Charles Bonnet Syndrome is the name of a condition that results in people seeing things that they know really are not there.
Overhearing a phone call my husband was having with his
father, I heard my husband say, "Let us know how your visit goes with
the doctor and the results of the brain scan." When I asked, "What is
your dad seeing the doctor for?"
My husband explained that his father was seeing children out riding their bikes or tricycles. Sometimes he sees a couple of ladies walking with their children. The scenes are very vivid and the faces are very clear and detailed. The images would last for a few seconds and sometimes go away or be replaced by another similar image.
He knew that there were no children around, so it obviously concerned him. My father-in-law had wet macular degeneration for over 15 years and lost most of his central vision. His experience is not atypical for those who experience vision loss from eye conditions like macular degeneration.
In fact once I explained to him that he was experiencing symptoms of Charles Bonnet Syndrome he felt comfortable asking some of his older friends at church who have macular degeneration if they ever experienced seeing things that aren't really there. One lady who loves cats shared that she often sees cats and another one who was a quilter, often sees quilts hanging behind people she is talking to. Different people see different things.
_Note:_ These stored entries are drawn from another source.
Paper: PMC11617223
Gene lists read by software from the paper's tables and supplementary files (Rummagene). Names were converted to human gene symbols, whatever the organism studied; row order is not kept.

Column: mmc2.xlsx-Sheet1-Table_S2_Differential_expressed_genes_list
Genes (331): GFI1, NME4, TEX22, CROT, MYO1G, PLA2G6, PNLDC1, ARHGDIG, HBA1, SLCO3A1, PRSS21, DBN1, ANTXR2, SCUBE3, ACE, AKAP13, EPX, NIBAN1, ZNF674, RIN1, PLEKHG6, ST3GAL6, ZNF853, RASIP1, BCL3, PLEK, RAB37, PFKFB4, CLDN4, ADRA2A, BHLHE40, CEBPB, NCR3, AEBP1, TIMP3, CTSG, GRAP2, SALL4, POLR1G, IZUMO1, MEGF6, CLU, SEPTIN10, ACOT2, MN1, H4C16, SACK1A, C1QC, TMT1B, CFAP210, TPSD1, SEMA7A, PLPP4, DPP10, BOLA2B, SNED1, FAM174B, IGFBP7, CR1, SLC10A5, FUT1, HBA2, CEND1, ZFP82, HEG1, H2BC5, SP6, LPAR5, PRSS57, OR2T33, SCPEP1, PSAT1, SNX15, SHISA7, C1orf105, TESPA1, PDE6G, HLA-E, SLC2A14, CHRNA6, F5, PARP8, DNAJC12, ASIC3, OR7D2, NUTM2G, FST, RGL3, DDIT4, GATA2, NCAM2, PKP2, SLC7A11, TRIB3, PDIA2, MATCAP2, OGN, KCNJ12, ZC3H11B, SEMA3C, PIGC, CILP2, LUM, LAT2, SESN2, APBB2, LGR4, IL33R, MUC20, CNKSR2, ZNG1E, CD1C, ESPNL, EMB, IFITM2, MYO1E, SLCO4C1, NTSR1, HLA-DOA, MOB3B, SLC67A1, ABCA2, IQSEC3, ZNF334, RASGRP4, FCRLA, ARID5B, ENPP3, ANO5, HIP1, DOCK2, RUNX2, GALNT6, CD300LB, FAM178B, MMP9, TMEM243, STXBP5L, TMEM150C, ALOX5, FCER1G, PLEKHF1, MSS51, SLC16A11, NPIPA1, AKAP12, RASL11A, APOL4, HLA-C, RBP4, PTGS1, TCN1, SCAMP5, IL17RD, WHRN, ACSM3, IFI27, TDRD9, QSOX1, AHNAK, IL9R, HEPACAM2, F2R, SLC45A3, LFNG, DES, FLRT1, SORL1, ZNG1C, NUDT17, ULK3, PTGDR2, ACTG1, SH2D4A, ABI3, GTF2H4, CCDC9B, SPARC, CD200R1, SLC22A15, TOGARAM2, S100B, GCHFR, LDHD, FAXC, GNAO1, SDK2, STKLD1, GJA1, GCSAML, ZYX, OSBPL6, HLA-DQA1, ST3GAL1, ZNF311, TBC1D9, SPTBN1, HSPA1B, ANKRD36, CREB3L1, DPP4, LPO, OLR1, ITGA5, METTL25, CASP1, ADAMTS7, SLC35D3, RNF157, STAP1, MYO15B, TLR4, ATP9A, ETS1, HAL, ZDHHC11B, HSPA1A, SCUBE1, NXPE3, GPT2, TSC22D3, POLR3G, IL18R1, TRIM6, MS4A3, P2RX1, CASK, DYSF, CKAP4, LGALS12, CD1A, NRP1, ARAP3, AQP1, NEGR1, ZNF555, DHRS9, DDAH1, CPA3, CD244, FRY, BACE2, CLSTN1, DRC8, CD207, SELL, MMP2, SRGAP3, GTF2IRD2, SPRY2, CD300A, SH2D2A, ROPN1B, SLC16A3, CLEC10A, NUTM2F, BKGD, HLA-DQB1, CELSR3, ATP6V0D2, HTRA1, GNB5, SLC16A5, B3GNT8, RTN4RL2, DHRS2, DLGAP4, MPO, TPSG1, MARVELD1, CBS, CD200, PLOD2, HBZ, NUDT7, SPMIP5, KIFC3, SLC2A10, NT5DC2, MMP14, NKG7, HHAT, MTCL1, H2AC20, RRAS2, FAT1, MNDA, ZNF354A, SLC24A3, DHRS4, RNASE3, RGS13, ASNS, PTPRCAP, PHGDH, RGPD2, ALPK1, HLA-DRB1, AXL, FAM110D, PLEKHA4, CHRNA7, PLPP3, SAMSN1, NAAA, TRIO, CHAC1, RGS2, NEO1, CSPG4, FAM167B, ZNF525, C11orf96, HLA-DQA2, SEPTIN9, HSH2D, RBMS2, ERMN, PROX2, NID2, GAPT, GTF2IRD1, AFDN, EPS8, KCNC4, H1-0, GALNT3, NAALADL1, CARMIL2, FAM171A1, SV2A

Column: mmc2.xlsx-Sheet1-Unnamed_12
Genes (333): NAAA, PFKFB4, ADRA2A, PRSS57, TIMP3, NCAM2, TOGARAM2, FAM110D, FAT1, PROX2, PTGS1, DES, SRGAP3, LGALS12, TPSG1, H2AC20, EPX, HIP1, GPT2, NTSR1, SAMSN1, HEPACAM2, TRIO, BOLA2B, RIN1, ST3GAL1, IGFBP7, CHRNA7, NCR3, CREB3L1, SACK1A, FCRLA, STXBP5L, LDHD, PLEKHF1, GTF2IRD2, OR2T33, SLC16A5, WHRN, RHEX, DDIT4, TESPA1, ZNF525, FAXC, SHISA7, DPP4, ALPK1, RASIP1, MYO1G, CKAP4, ASNS, SEMA3C, IZUMO1, NUDT7, NXPE3, PKP2, FLRT1, MARVELD1, FRY, CD200, SLC67A1, CROT, TRIM6, TSC22D3, NT5DC2, CLSTN1, HBA1, PLEK, ABCA2, CHAC1, AXL, SLC24A3, GATA2, HEG1, NPIPA1, MS4A3, SCPEP1, DRC8, TLR4, RGS13, ACSM3, GNAO1, RBP4, MUC20, AEBP1, NIBAN1, HHAT, CARMIL2, ATP6V0D2, ACOT2, HLA-DQA1, CTSG, ACE, PLOD2, MPO, TRIB3, SP6, PNLDC1, BKGD, RGL3, DDAH1, SV2A, FAM171A1, SPRY2, POLR1G, CD207, CEBPB, F5, AKAP12, KCNC4, STAP1, FCAR, NKG7, ATP9A, DLGAP4, ZNF853, HSPA1B, PLA2G6, PDE6G, APBB2, BHLHE40, GCSAML, PHGDH, SCAMP5, DHRS4, NAALADL1, DOCK2, MTCL1, PRSS21, RNASE3, MEGF6, EMB, SLCO3A1, PSAT1, ARHGDIG, HLA-C, HSH2D, SPARC, IL18R1, PIGC, MNDA, CELSR3, ZNG1E, C11orf96, ZDHHC11B, SCUBE1, SLC22A15, ASIC3, MMP2, CLDN4, ANTXR2, TEX22, CEND1, ENPP3, NEO1, HSPA1A, SPTBN1, OSBPL6, CD244, ARAP3, FCER1G, ADAMTS7, SLC2A10, NRP1, CLEC10A, LPAR5, ST3GAL6, TMT1B, GTF2H4, SNX15, P2RX1, HLA-DRB1, RNF157, ARID5B, CCDC9B, H2BC5, LUM, C1orf105, SH2D4A, SESN2, RGPD2, FUT1, RRAS2, SLC7A11, H4C2, RBMS2, CSPG4, PTGDR2, TBC1D9, IL9R, IFITM2, AQP1, HLA-DOA, SLC35D3, ZNF674, DYSF, CD1C, GCHFR, POLR3G, SH2D2A, LGR4, SPMIP5, PLPP4, SLC2A14, HBA2, ABI3, AFDN, BCL3, TMEM243, HAL, ZNF334, ALOX5, C1QC, NUTM2F, SCUBE3, DHRS2, RAB37, FAM174B, TPSD1, GAPT, HLA-E, NID2, DPP10, RASGRP4, IFI27, GALNT3, ACTG1, ANO5, NEGR1, FAM167B, HBZ, HLA-DQA2, CR1, SLC16A11, APOL4, QSOX1, HLA-DQB1, RTN4RL2, CD200R1, PLPP3, SORL1, ZNF555, STKLD1, KCNJ12, RGS2, GNB5, PTPRCAP, PLEKHG6, OLR1, ZNF354A, ZC3H11B, ITGA5, ANKRD36, DNAJC12, GJA1, CD300A, SELL, LPO, GALNT6, CPA3, CD1A, SLCO4C1, TCN1, EPS8, CASK, SLC10A5, ZFP82, F2R, NUTM2G, IQSEC3, MN1, S100B, ETS1, GFI1, ERMN, GRAP2, MSS51, SLC45A3, MMP14, ESPNL, PDIA2, H1-0, DHRS9, CHRNA6, NUDT17, CD300LB, LAT2, RUNX2, DRICH1, SDK2, LFNG, MATCAP2, CLU, GTF2IRD1, TDRD9, FAM178B, AHNAK, OR7D2, ZNF311, HTRA1, SEMA7A, H4C16, IL17RD, PARP8, ROPN1B, RASL11A, SNED1, MYO15B, BACE2, TMEM150C, CASP1, SLC16A3, KIFC3, OGN, MMP9, MOB3B, CFAP210, PLEKHA4, NME4, CNKSR2, MYO1E, DBN1, ULK3, SALL4, IL33R, B3GNT8, ZYX, CILP2, DHFR, METTL25, CBS, FST, AKAP13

Usually the images that one sees is repetitive. For example for my father-in-law it is almost always children riding on bikes or tricycles while his quilting friend, mostly sees images of quilts.
The good news is that the images are usually pleasant and not grotesque or scary. The brain often uses "stored" pictures to compensate for the loss of visual stimulation due to deteriorating eye sight.
A person may "see" people, objects, or animals. Or they may see patterns of things. It is most commonly experienced by older people who have had severe loss of vision, including those with macular degeneration. The images are much more detailed and have more clarity than what a person with macular degeneration can normally see.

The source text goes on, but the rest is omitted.